Application of “Reasonably Equivalent Value” (Point I)
The ultimate conclusion that Christopher's transfer of the Farm was fraudulent was supported, among other grounds, by the finding that Christopher “did not receive ‘reasonably equivalent value’ in exchange for the transfer” of the Farm. Jackie argues the trial court misapplied the law in that the court considered only the fair market value of the Farm in determining whether Christopher received “reasonably equivalent value” rather than considering the totality of the circumstances.
Section 428.024, which defines transfers that are fraudulent as to present and future creditors, and § 428.029, which defines transfers that are fraudulent as to present creditors alone, both use the term “reasonably equivalent value.” It is not a defined term under the Uniform Fraudulent Transfer Act, as Jackie acknowledges. See § 428.009.
Freedom Bank was a present creditor of Christopher's at the time of the transfer. As such, it could pursue a fraudulent transfer claim under § 428.024, § 428.029, or both. Section 428.024 provides that a transfer is fraudulent if made: “(1) With actual intent to hinder, delay, or defraud any creditor of the debtor; or (2) Without receiving a reasonably equivalent value in exchange for the transfer or obligation, and the debtor” incurred other debts beyond his ability to repay or engaged in other transactions for which the debtor's remaining assets were unreasonably small.
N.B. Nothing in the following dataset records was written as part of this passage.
Organism: Caenispirillum bisanense. Proteins placed by automatic annotation (unreviewed entries).

Member: preQ1 synthase (EC 1.7.1.13). Genes: queF (SAMN05421508_108226, A0A286GUC4)
  7-aminomethyl-7-carbaguanine + 2 NADP(+) = 7-cyano-7-carbaguanine + 2 NADPH + 3 H(+) [RHEA:13409]
Member: tRNA-guanosine(34) preQ1 transglycosylase (EC 2.4.2.29). Genes: tgt (SAMN05421508_112104, A0A286GY41)
  7-aminomethyl-7-carbaguanine + guanosine(34) in tRNA = 7-aminomethyl-7-carbaguanosine(34) in tRNA + guanine [RHEA:24104]
Member: S-adenosylmethionine:tRNA ribosyltransferase-isomerase (EC 2.4.99.17). Genes: queA (SAMN05421508_112103, A0A286GY46)
  7-aminomethyl-7-carbaguanosine(34) in tRNA + S-adenosyl-L-methionine = epoxyqueuosine(34) in tRNA + adenine + L-methionine + 2 H(+) [RHEA:32155]
Member: epoxyqueuosine reductase (EC 1.17.99.6). Genes: queG (SAMN05421508_112105, A0A286GY52)
  epoxyqueuosine(34) in tRNA + AH2 = queuosine(34) in tRNA + A + H2O [RHEA:32159]

Pathway: tRNA-queuosine biosynthesis (trna modification) in Caenispirillum bisanense.
TRNA-queuosine biosynthesis in Abditibacterium utsteinense

Class: tRNA modification. Proteins placed by automatic annotation (unreviewed entries).

Member: preQ1 synthase (EC 1.7.1.13). Genes: queF (B1R32_11736, A0A2S8SQB4)
  7-aminomethyl-7-carbaguanine + 2 NADP(+) = 7-cyano-7-carbaguanine + 2 NADPH + 3 H(+) [RHEA:13409]
Member: tRNA-guanosine(34) preQ1 transglycosylase (EC 2.4.2.29). Genes: tgt (B1R32_10747, A0A2S8ST91)
  7-aminomethyl-7-carbaguanine + guanosine(34) in tRNA = 7-aminomethyl-7-carbaguanosine(34) in tRNA + guanine [RHEA:24104]
Member: S-adenosylmethionine:tRNA ribosyltransferase-isomerase (EC 2.4.99.17). Genes: queA (B1R32_11480, A0A2S8SR18)
  7-aminomethyl-7-carbaguanosine(34) in tRNA + S-adenosyl-L-methionine = epoxyqueuosine(34) in tRNA + adenine + L-methionine + 2 H(+) [RHEA:32155]
TRNA-queuosine biosynthesis in Candidatus Mikella endobia

Class: tRNA modification. Proteins placed by automatic annotation (unreviewed entries).

Member: tRNA-guanosine(34) preQ1 transglycosylase (EC 2.4.2.29). Genes: tgt (PMARG_ME00214, A0A143WQA0)
  7-aminomethyl-7-carbaguanine + guanosine(34) in tRNA = 7-aminomethyl-7-carbaguanosine(34) in tRNA + guanine [RHEA:24104]
TRNA-queuosine biosynthesis in Vibrio palustris

Class: tRNA modification. Proteins placed by automatic annotation (unreviewed entries).

Member: preQ1 synthase (EC 1.7.1.13). Genes: queF (VPAL9027_00613, A0A1R4B183)
  7-aminomethyl-7-carbaguanine + 2 NADP(+) = 7-cyano-7-carbaguanine + 2 NADPH + 3 H(+) [RHEA:13409]
Member: tRNA-guanosine(34) preQ1 transglycosylase (EC 2.4.2.29). Genes: tgt (VPAL9027_03193, A0A1R4B8D5)
  7-aminomethyl-7-carbaguanine + guanosine(34) in tRNA = 7-aminomethyl-7-carbaguanosine(34) in tRNA + guanine [RHEA:24104]
Member: S-adenosylmethionine:tRNA ribosyltransferase-isomerase (EC 2.4.99.17). Genes: queA (VPAL9027_03194, A0A1R4B8B6)
  7-aminomethyl-7-carbaguanosine(34) in tRNA + S-adenosyl-L-methionine = epoxyqueuosine(34) in tRNA + adenine + L-methionine + 2 H(+) [RHEA:32155]
Member: epoxyqueuosine reductase (EC 1.17.99.6). Genes: queH (VPAL9027_02400, A0A1R4B6A3), queG (VPAL9027_03219, A0A1R4B8F4)
  epoxyqueuosine(34) in tRNA + AH2 = queuosine(34) in tRNA + A + H2O [RHEA:32159]
Organism: Pajaroellobacter abortibovis. Proteins placed by automatic annotation (unreviewed entries).

Member: tRNA-guanosine(34) preQ1 transglycosylase (EC 2.4.2.29). Genes: tgt (BCY86_03300, A0A1L6MW90)
  7-aminomethyl-7-carbaguanine + guanosine(34) in tRNA = 7-aminomethyl-7-carbaguanosine(34) in tRNA + guanine [RHEA:24104]
Member: S-adenosylmethionine:tRNA ribosyltransferase-isomerase (EC 2.4.99.17). Genes: queA (BCY86_03305, A0A1L6MWB5)
  7-aminomethyl-7-carbaguanosine(34) in tRNA + S-adenosyl-L-methionine = epoxyqueuosine(34) in tRNA + adenine + L-methionine + 2 H(+) [RHEA:32155]

Pathway: tRNA-queuosine biosynthesis (trna modification) in Pajaroellobacter abortibovis.
TRNA-queuosine biosynthesis in Acinetobacter bereziniae LMG 1003 = CIP 70.12

Class: tRNA modification. Proteins placed by automatic annotation (unreviewed entries).

Member: preQ1 synthase (EC 1.7.1.13). Genes: queF (F938_01254, N9ESF9)
  7-aminomethyl-7-carbaguanine + 2 NADP(+) = 7-cyano-7-carbaguanine + 2 NADPH + 3 H(+) [RHEA:13409]
Member: tRNA-guanosine(34) preQ1 transglycosylase (EC 2.4.2.29). Genes: tgt (F938_01781, N9DGX5)
  7-aminomethyl-7-carbaguanine + guanosine(34) in tRNA = 7-aminomethyl-7-carbaguanosine(34) in tRNA + guanine [RHEA:24104]
Member: S-adenosylmethionine:tRNA ribosyltransferase-isomerase (EC 2.4.99.17). Genes: queA (F938_01776, N9DGW9)
  7-aminomethyl-7-carbaguanosine(34) in tRNA + S-adenosyl-L-methionine = epoxyqueuosine(34) in tRNA + adenine + L-methionine + 2 H(+) [RHEA:32155]
Member: epoxyqueuosine reductase (EC 1.17.99.6). Genes: queH (F938_02731, N9D9M2), queG (F938_02468, N9DC59)
  epoxyqueuosine(34) in tRNA + AH2 = queuosine(34) in tRNA + A + H2O [RHEA:32159]
RNA processing > RNA chaperone activities
Carpinus fangiana, MapMan bin assignment (PLAZA 5.0)

Identifier: 16.7
Parent terms: is a RNA processing
Child terms with annotated genes: RNA processing > RNA chaperone activities > RNA chaperone (CSP) (2); RNA processing > RNA chaperone activities > RNA chaperone (RZ1) (3); RNA processing > RNA chaperone activities > RNA chaperone (LA/IRP2) (1)

RNA processing > RNA chaperone activities > RNA chaperone (CSP) (2):
Cfa005217, Cfa006980

RNA processing > RNA chaperone activities > RNA chaperone (RZ1) (3):
Cfa001800, Cfa001801, Cfa017638

RNA processing > RNA chaperone activities > RNA chaperone (LA/IRP2) (1):
Cfa013347
One subsystem of EMBL GEMs Meiothermus chliarophilus DSM 9957, a genome-scale metabolic model of Meiothermus chliarophilus DSM 9957: 9 reactions and 6 genes.
The model file names no subsystems; reactions are grouped by the subsystem or pathway that their identifiers have in BiGG, VMH, KEGG or MetaCyc.

reaction | equation | compartment | EC | gene rule | PMID
3  nucleotidase  3  AMP | H2O + 3'-AMP => Adenosine + Phosphate | cytosol | 3.1.3.6 | WP_027894273.1 | -
3  nucleotidase  3  UMP | H2O + 3'-UMP => Phosphate + Uridine | cytosol | 3.1.3.6 | WP_027894273.1 | -
3  nucleotidase  3  cMP | H2O + 3'-cmp => Cytidine + Phosphate | cytosol | 3.1.3.6 | WP_027894273.1 | -
3  nucleotidase  guanosine 3  phosphate | H2O + 3'-GMP => Guanosine + Phosphate | cytosol | 3.1.3.6 | WP_027894273.1 | -
Deoxycytidine kinase | ATP + Deoxycytidine => ADP + DCMP + H+ | cytosol | 2.7.1.145, 2.7.1.213, 2.7.1.74 | WP_027894111.1 | -
Deoxyinosine kinase | ATP + Deoxyinosine => ADP + DIMP | cytosol | - | WP_027894112.1 | -
NAD kinase  dTTP | DTTP + NAD+ => DTDP + H+ + NADP+ | cytosol | 2.7.1.23 | - | -
Phosphoribosylaminoimidazole synthetase | ATP + 2-(Formamido)-N1-(5-phospho-D-ribosyl)acetamidine => ADP + 5-amino-1-(5-phospho-D-ribosyl)imidazole + H+ + Phosphate | cytosol | 6.3.3.1 | WP_027893627.1 | -
Uricase | 2 H2O + O2 + Urate => Allantoin + CO2 + Hydrogen peroxide | cytosol | 1.7.3.3 | WP_027891300.1 or WP_027891303.1 | -

Subsystem: Nucleotides and nucleic acids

Jackie challenges the trial court's finding that Christopher did not receive reasonably equivalent value for the Farm, but the trial court also found an actual intent to defraud Freedom Bank. The latter finding would support the ultimate conclusion that the transfer was fraudulent regardless of the trial court's application of the law as to reasonably equivalent value. This reason alone would justify denying this point relied on.
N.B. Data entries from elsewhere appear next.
[Fatty acid biosynthesis, elongation (module M00083, complete in this genome)]
1. Acetyl-[acyl-carrier protein] + Malonyl-[acyl-carrier protein] => Acetoacetyl-[acp]. Acetyl-[acyl-carrier protein] + Malonyl-[acyl-carrier protein] <=> Acetoacetyl-[acp] + CO2 + Acyl-carrier protein (R04355, EC 2.3.1.179, 2.3.1.41). Catalysed by 3-oxoacyl-[acyl-carrier-protein] synthase I: AU37_11955; 3-oxoacyl-[acyl-carrier-protein] synthase II: AU37_09590.
2. Acetoacetyl-[acp] <=> (3R)-3-Hydroxybutanoyl-[acyl-carrier protein]. (3R)-3-Hydroxybutanoyl-[acyl-carrier protein] + NADP+ <=> Acetoacetyl-[acp] + NADPH + H+ (R04533, EC 1.1.1.100). Catalysed by 3-oxoacyl-[acyl-carrier protein] reductase: fabG (AU37_09600).
3. (3R)-3-Hydroxybutanoyl-[acyl-carrier protein] <=> But-2-enoyl-[acyl-carrier protein]. (3R)-3-Hydroxybutanoyl-[acyl-carrier protein] <=> But-2-enoyl-[acyl-carrier protein] + H2O (R04428, EC 4.2.1.59). Catalysed by 3-hydroxyacyl-[acyl-carrier protein] dehydratase / trans-2-decenoyl-[acyl-carrier protein] isomerase: AU37_04805; 3-hydroxyacyl-[acyl-carrier-protein] dehydratase: AU37_01160.
4. But-2-enoyl-[acyl-carrier protein] <=> Butyryl-[acp]. Butyryl-[acp] + NAD+ <=> But-2-enoyl-[acyl-carrier protein] + NADH + H+ (R04429, EC 1.3.1.9). Catalysed by enoyl-[acyl-carrier protein] reductase I: AU37_06865. Alternatively: Butyryl-[acp] + NADP+ <=> But-2-enoyl-[acyl-carrier protein] + NADPH + H+ (R04430, EC 1.3.1.10). Catalysed by enoyl-[acyl-carrier protein] reductase I: AU37_06865.
5. Butyryl-[acp] + Malonyl-[acyl-carrier protein] => 3-Oxohexanoyl-[acp]. Butyryl-[acp] + Malonyl-[acyl-carrier protein] <=> 3-Oxohexanoyl-[acp] + CO2 + Acyl-carrier protein (R04952, EC 2.3.1.179, 2.3.1.41). Catalysed by 3-oxoacyl-[acyl-carrier-protein] synthase I: AU37_11955; 3-oxoacyl-[acyl-carrier-protein] synthase II: AU37_09590.
6. 3-Oxohexanoyl-[acp] <=> (3R)-3-Hydroxyhexanoyl-[acyl-carrier protein]. (3R)-3-Hydroxyhexanoyl-[acyl-carrier protein] + NADP+ <=> 3-Oxohexanoyl-[acp] + NADPH + H+ (R04953, EC 1.1.1.100). Catalysed by 3-oxoacyl-[acyl-carrier protein] reductase: fabG.
7. (3R)-3-Hydroxyhexanoyl-[acyl-carrier protein] <=> trans-Hex-2-enoyl-[acp]. (3R)-3-Hydroxyhexanoyl-[acyl-carrier protein] <=> trans-Hex-2-enoyl-[acp] + H2O (R04954, EC 4.2.1.59). Catalysed by 3-hydroxyacyl-[acyl-carrier protein] dehydratase / trans-2-decenoyl-[acyl-carrier protein] isomerase: AU37_04805; 3-hydroxyacyl-[acyl-carrier-protein] dehydratase: AU37_01160.
8. trans-Hex-2-enoyl-[acp] <=> Hexanoyl-[acp]. Hexanoyl-[acp] + NAD+ <=> trans-Hex-2-enoyl-[acp] + NADH + H+ (R04955, EC 1.3.1.9). Catalysed by enoyl-[acyl-carrier protein] reductase I: AU37_06865. Alternatively: Hexanoyl-[acp] + NADP+ <=> trans-Hex-2-enoyl-[acp] + NADPH + H+ (R04956, EC 1.3.1.10). Catalysed by enoyl-[acyl-carrier protein] reductase I: AU37_06865.
9. Hexanoyl-[acp] + Malonyl-[acyl-carrier protein] => 3-Oxooctanoyl-[acp]. Hexanoyl-[acp] + Malonyl-[acyl-carrier protein] <=> 3-Oxooctanoyl-[acp] + CO2 + Acyl-carrier protein (R04957, EC 2.3.1.179, 2.3.1.41). Catalysed by 3-oxoacyl-[acyl-carrier-protein] synthase I: AU37_11955; 3-oxoacyl-[acyl-carrier-protein] synthase II: AU37_09590.
10. 3-Oxooctanoyl-[acp] <=> (3R)-3-Hydroxyoctanoyl-[acyl-carrier protein]. (3R)-3-Hydroxyoctanoyl-[acyl-carrier protein] + NADP+ <=> 3-Oxooctanoyl-[acp] + NADPH + H+ (R04536, EC 1.1.1.100). Catalysed by 3-oxoacyl-[acyl-carrier protein] reductase: fabG.
11. (3R)-3-Hydroxyoctanoyl-[acyl-carrier protein] <=> trans-Oct-2-enoyl-[acp]. (3R)-3-Hydroxyoctanoyl-[acyl-carrier protein] <=> trans-Oct-2-enoyl-[acp] + H2O (R04537, EC 4.2.1.59). Catalysed by 3-hydroxyacyl-[acyl-carrier protein] dehydratase / trans-2-decenoyl-[acyl-carrier protein] isomerase: AU37_04805; 3-hydroxyacyl-[acyl-carrier-protein] dehydratase: AU37_01160.
12. trans-Oct-2-enoyl-[acp] <=> Octanoyl-[acp]. Octanoyl-[acp] + NAD+ <=> trans-Oct-2-enoyl-[acp] + NADH + H+ (R04958, EC 1.3.1.9). Catalysed by enoyl-[acyl-carrier protein] reductase I: AU37_06865. Alternatively: Octanoyl-[acp] + NADP+ <=> trans-Oct-2-enoyl-[acp] + NADPH + H+ (R04959, EC 1.3.1.10). Catalysed by enoyl-[acyl-carrier protein] reductase I: AU37_06865.
13. Octanoyl-[acp] + Malonyl-[acyl-carrier protein] => 3-Oxodecanoyl-[acp]. Octanoyl-[acp] + Malonyl-[acyl-carrier protein] <=> 3-Oxodecanoyl-[acp] + CO2 + Acyl-carrier protein (R04960, EC 2.3.1.179, 2.3.1.41). Catalysed by 3-oxoacyl-[acyl-carrier-protein] synthase I: AU37_11955; 3-oxoacyl-[acyl-carrier-protein] synthase II: AU37_09590.
14. 3-Oxodecanoyl-[acp] <=> (3R)-3-Hydroxydecanoyl-[acyl-carrier protein]. (3R)-3-Hydroxydecanoyl-[acyl-carrier protein] + NADP+ <=> 3-Oxodecanoyl-[acp] + NADPH (R04534, EC 1.1.1.100). Catalysed by 3-oxoacyl-[acyl-carrier protein] reductase: fabG.
15. (3R)-3-Hydroxydecanoyl-[acyl-carrier protein] <=> trans-Dec-2-enoyl-[acp]. (3R)-3-Hydroxydecanoyl-[acyl-carrier protein] <=> trans-Dec-2-enoyl-[acp] + H2O (R04535, EC 4.2.1.59). Catalysed by 3-hydroxyacyl-[acyl-carrier protein] dehydratase / trans-2-decenoyl-[acyl-carrier protein] isomerase: AU37_04805; 3-hydroxyacyl-[acyl-carrier-protein] dehydratase: AU37_01160.
16. trans-Dec-2-enoyl-[acp] <=> Decanoyl-[acp]. Decanoyl-[acp] + NAD+ <=> trans-Dec-2-enoyl-[acp] + NADH + H+ (R04961, EC 1.3.1.9). Catalysed by enoyl-[acyl-carrier protein] reductase I: AU37_06865. Alternatively: Decanoyl-[acp] + NADP+ <=> trans-Dec-2-enoyl-[acp] + NADPH + H+ (R04962, EC 1.3.1.10). Catalysed by enoyl-[acyl-carrier protein] reductase I: AU37_06865.
17. Decanoyl-[acp] + Malonyl-[acyl-carrier protein] => 3-Oxododecanoyl-[acp]. Decanoyl-[acp] + Malonyl-[acyl-carrier protein] <=> 3-Oxododecanoyl-[acp] + CO2 + Acyl-carrier protein (R04963, EC 2.3.1.179, 2.3.1.41). Catalysed by 3-oxoacyl-[acyl-carrier-protein] synthase I: AU37_11955; 3-oxoacyl-[acyl-carrier-protein] synthase II: AU37_09590.
18. 3-Oxododecanoyl-[acp] <=> (3R)-3-Hydroxydodecanoyl-[acyl-carrier protein]. (3R)-3-Hydroxydodecanoyl-[acyl-carrier protein] + NADP+ <=> 3-Oxododecanoyl-[acp] + NADPH + H+ (R04964, EC 1.1.1.100). Catalysed by 3-oxoacyl-[acyl-carrier protein] reductase: fabG.
19. (3R)-3-Hydroxydodecanoyl-[acyl-carrier protein] <=> trans-Dodec-2-enoyl-[acp]. (3R)-3-Hydroxydodecanoyl-[acyl-carrier protein] <=> trans-Dodec-2-enoyl-[acp] + H2O (R04965, EC 4.2.1.59). Catalysed by 3-hydroxyacyl-[acyl-carrier protein] dehydratase / trans-2-decenoyl-[acyl-carrier protein] isomerase: AU37_04805; 3-hydroxyacyl-[acyl-carrier-protein] dehydratase: AU37_01160.
20. trans-Dodec-2-enoyl-[acp] <=> Dodecanoyl-[acyl-carrier protein]. Dodecanoyl-[acyl-carrier protein] + NAD+ <=> trans-Dodec-2-enoyl-[acp] + NADH + H+ (R04724, EC 1.3.1.9). Catalysed by enoyl-[acyl-carrier protein] reductase I: AU37_06865. Alternatively: Dodecanoyl-[acyl-carrier protein] + NADP+ <=> trans-Dodec-2-enoyl-[acp] + NADPH + H+ (R04725, EC 1.3.1.10). Catalysed by enoyl-[acyl-carrier protein] reductase I: AU37_06865.
21. Dodecanoyl-[acyl-carrier protein] + Malonyl-[acyl-carrier protein] => 3-Oxotetradecanoyl-[acp]. Dodecanoyl-[acyl-carrier protein] + Malonyl-[acyl-carrier protein] <=> 3-Oxotetradecanoyl-[acp] + CO2 + Acyl-carrier protein (R04726, EC 2.3.1.179, 2.3.1.41). Catalysed by 3-oxoacyl-[acyl-carrier-protein] synthase I: AU37_11955; 3-oxoacyl-[acyl-carrier-protein] synthase II: AU37_09590.
22. 3-Oxotetradecanoyl-[acp] <=> (3R)-3-Hydroxytetradecanoyl-[acyl-carrier protein]. (3R)-3-Hydroxytetradecanoyl-[acyl-carrier protein] + NADP+ <=> 3-Oxotetradecanoyl-[acp] + NADPH + H+ (R04566, EC 1.1.1.100). Catalysed by 3-oxoacyl-[acyl-carrier protein] reductase: fabG.
23. (3R)-3-Hydroxytetradecanoyl-[acyl-carrier protein] <=> trans-Tetradec-2-enoyl-[acp]. (3R)-3-Hydroxytetradecanoyl-[acyl-carrier protein] <=> trans-Tetradec-2-enoyl-[acp] + H2O (R04568, EC 4.2.1.59). Catalysed by 3-hydroxyacyl-[acyl-carrier protein] dehydratase / trans-2-decenoyl-[acyl-carrier protein] isomerase: AU37_04805; 3-hydroxyacyl-[acyl-carrier-protein] dehydratase: AU37_01160.
24. trans-Tetradec-2-enoyl-[acp] <=> Tetradecanoyl-[acp]. Tetradecanoyl-[acp] + NAD+ <=> trans-Tetradec-2-enoyl-[acp] + NADH + H+ (R04966, EC 1.3.1.9). Catalysed by enoyl-[acyl-carrier protein] reductase I: AU37_06865. Alternatively: Tetradecanoyl-[acp] + NADP+ <=> trans-Tetradec-2-enoyl-[acp] + NADPH + H+ (R04967, EC 1.3.1.10). Catalysed by enoyl-[acyl-carrier protein] reductase I: AU37_06865.
25. Tetradecanoyl-[acp] + Malonyl-[acyl-carrier protein] => 3-Oxohexadecanoyl-[acp]. Tetradecanoyl-[acp] + Malonyl-[acyl-carrier protein] <=> 3-Oxohexadecanoyl-[acp] + CO2 + Acyl-carrier protein (R04968, EC 2.3.1.179, 2.3.1.41). Catalysed by 3-oxoacyl-[acyl-carrier-protein] synthase I: AU37_11955; 3-oxoacyl-[acyl-carrier-protein] synthase II: AU37_09590.
26. 3-Oxohexadecanoyl-[acp] <=> (3R)-3-Hydroxypalmitoyl-[acyl-carrier protein]. (3R)-3-Hydroxypalmitoyl-[acyl-carrier protein] + NADP+ <=> 3-Oxohexadecanoyl-[acp] + NADPH + H+ (R04543, EC 1.1.1.100). Catalysed by 3-oxoacyl-[acyl-carrier protein] reductase: fabG.
27. (3R)-3-Hydroxypalmitoyl-[acyl-carrier protein] <=> trans-Hexadec-2-enoyl-[acp]. (3R)-3-Hydroxypalmitoyl-[acyl-carrier protein] <=> trans-Hexadec-2-enoyl-[acp] + H2O (R04544, EC 4.2.1.59). Catalysed by 3-hydroxyacyl-[acyl-carrier protein] dehydratase / trans-2-decenoyl-[acyl-carrier protein] isomerase: AU37_04805; 3-hydroxyacyl-[acyl-carrier-protein] dehydratase: AU37_01160.
28. trans-Hexadec-2-enoyl-[acp] <=> Hexadecanoyl-[acp]. Hexadecanoyl-[acp] + NAD+ <=> trans-Hexadec-2-enoyl-[acp] + NADH + H+ (R04969, EC 1.3.1.9). Catalysed by enoyl-[acyl-carrier protein] reductase I: AU37_06865. Alternatively: Hexadecanoyl-[acp] + NADP+ <=> trans-Hexadec-2-enoyl-[acp] + NADPH + H+ (R04970, EC 1.3.1.10). Catalysed by enoyl-[acyl-carrier protein] reductase I: AU37_06865.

Even so, we are not convinced that the trial court erred in applying the law to the facts of this case. We take no issue with the cases cited by Jackie, which stand for the proposition that “reasonably equivalent value” is a fact-dependent determination. Jackie acknowledges that fair market value can be considered in making this determination. She cites no authority for the further proposition that the court, as a matter of law, must give weight to other factors beyond fair market value when determining if a debtor received reasonably equivalent value for a transfer of property. Neither the transcript nor the language of the judgment indicates that the court ignored or failed to consider other testimony and evidence, only that it was persuaded by or gave the most weight to the fair market value of the property in evaluating reasonably equivalent value.
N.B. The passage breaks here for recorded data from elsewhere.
Organism: Tarenaya hassleriana
Source: MapMan bin assignment (PLAZA 5.0)

Component (7):
THA.LOC104826499, THA.LOC104804190, THA.LOC104805766, THA.LOC104824930, THA.LOC104807533, THA.LOC104811075, THA.LOC104807647

Component (16):
THA.LOC104812238, THA.LOC104814898, THA.LOC104813787, THA.LOC104800466, THA.LOC104799411, THA.LOC104815799, THA.LOC104826302, THA.LOC104811205, THA.LOC104809488, THA.LOC104807089, THA.LOC104821546, THA.LOC104810737, THA.LOC104811413, THA.LOC104800712, THA.LOC104814346, THA.LOC104798590

MapMan bin: Cytoskeleton organisation > microtubular network > alpha-beta-Tubulin heterodimer
Identifier: 20.1.1
Parent terms: is a Cytoskeleton organisation > microtubular network
Child terms with annotated genes: Cytoskeleton organisation > microtubular network > alpha-beta-Tubulin heterodimer > component alpha-Tubulin (7); Cytoskeleton organisation > microtubular network > alpha-beta-Tubulin heterodimer > component beta-Tubulin (16)
Organism: Digitaria exilis
Source: MapMan bin assignment (PLAZA 5.0)

Genes assigned to this bin (2):
- Dexi9B01G0031150
- Dexi9A01G0032410

MapMan bin: Protein biosynthesis > ribosome biogenesis > large ribosomal subunit (LSU) > LSU processome > pre-60S ribosomal subunit nuclear export > NOC export complexes > component NOC3
Identifier: 17.1.2.2.2.1.3
Parent terms: is a Protein biosynthesis > ribosome biogenesis > large ribosomal subunit (LSU) > LSU processome > pre-60S ribosomal subunit nuclear export > NOC export complexes
# Homologous recombination - Candidatus Gullanella endobia
KEGG pathway ged03440
Organism: Candidatus Gullanella endobia (Prokaryotes > Bacteria > Enterobacteria > Gullanella)
Class: Genetic Information Processing > Replication and repair

Genes
  recJ (FVIR_GE00452): Single-stranded-DNA-specific exonuclease RecJ [K07462; EC 3.1.-.-]
  ssb (FVIR_GE00449): Single-stranded DNA-binding protein [K03111]
  recF (FVIR_GE00297): DNA replication and repair protein RecF [K03629]
  recO (FVIR_GE00005): DNA repair protein RecO [K03584]
  recR (FVIR_GE00096): Recombination protein RecR [K06187]
  recA (FVIR_GE00212): Protein RecA [K03553]
  polA (FVIR_GE00103): DNA polymerase I [K02335; EC 2.7.7.7]
  ruvA (FVIR_GE00168): Holliday junction ATP-dependent DNA helicase RuvA [K03550]
  ruvB (FVIR_GE00167): Holliday junction ATP-dependent DNA helicase RuvB [K03551; EC 5.6.2.4]
  ruvC (FVIR_GE00169): Crossover junction endodeoxyribonuclease RuvC [K01159; EC 3.1.21.10]
  recG (FVIR_GE00366): ATP-dependent DNA helicase RecG [K03655; EC 5.6.2.4]
  dnaE (FVIR_GE00071): DNA polymerase III subunit alpha [K02337; EC 2.7.7.7]
  dnaN (FVIR_GE00296): DNA polymerase III subunit beta [K02338; EC 2.7.7.7]
  dnaX (FVIR_GE00094): DNA polymerase III subunit tau [K02343; EC 2.7.7.7]
  holA (FVIR_GE00505): DNA polymerase III subunit delta [K02340; EC 2.7.7.7]
  holB (FVIR_GE00468): DNA polymerase III subunit delta' [K02341; EC 2.7.7.7]
  dnaQ (FVIR_GE00079): DNA polymerase III subunit epsilon [K02342; EC 2.7.7.7]
  holC (FVIR_GE00397): DNA polymerase III subunit chi [K02339; EC 2.7.7.7]
  holD (FVIR_GE00238): DNA polymerase III subunit psi [K02344; EC 2.7.7.7]
  priA (FVIR_GE00384): Primosomal protein N' [K04066; EC 5.6.2.4]
  priB (FVIR_GE00259): Primosomal replication protein n [K02686]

Jackie would have us require the trial court to base its determination on what a creditor accepts (or the limit of what it legally can require) to release its deed of trust, regardless of other ways to measure and compare the value of the property transferred and the value received by the debtor. Both as a logical proposition and under the specific facts of this case, it would be problematic to rely on this value alone as a proxy for the value of the property for purposes of a reasonably equivalent value comparison.
The trial court did not err as a matter of law in relying primarily on the fair market value of the Farm at the time of the transfer to find Christopher did not receive reasonably equivalent value when he transferred the Farm to Jackie in reaching the ultimate conclusion that the transfer was fraudulent. Point I is denied.
Freedom Bank's Authority to Assert its Fraudulent Transfer Claim (Points II, III, and IV)
Jackie next asserts that the judgment was against the weight of the evidence because Freedom Bank's release of its deed of trust barred it from pursuing a fraudulent conveyance claim by waiver (Point II), estoppel (Point III), and the doctrine of release (Point IV). “A judgment entered following a bench trial may be reversed if no substantial evidence supports the judgment, it is against the weight of the evidence, or it erroneously declares or applies the law. These are distinct claims, and each requires a distinct analysis.” Weeks v. City of St. Louis, 721 S.W.3d 873, 876 (Mo. banc 2025) (citation modified). Jackie emphatically and repeatedly states that these points relied on are against-the-weight challenges and should not be reviewed as challenges to the court's declaration or application of the law.
“[Jackie] has chosen a difficult path, as this Court rarely has reversed a trial judgment as against the weight of the evidence under the Murphy v. Carron standard.” Weeks, 721 S.W.3d at 876 (citation modified). An against-the-weight claim “requires this Court to weigh the probative value of the evidence supporting the judgment relative to the evidence not supporting the judgment.” Id. “A judgment will be reversed as against the weight of the evidence only if the circuit court could not have reasonably found, from the record at trial, the existence of a fact that is necessary to sustain the judgment.” Id. at 877 (citation modified). “When the evidence poses two reasonable but different conclusions, appellate courts must defer to the circuit court's assessment of that evidence.” Id. (quoting Ivie v. Smith, 439 S.W.3d 189, 206 (Mo. banc 2014)).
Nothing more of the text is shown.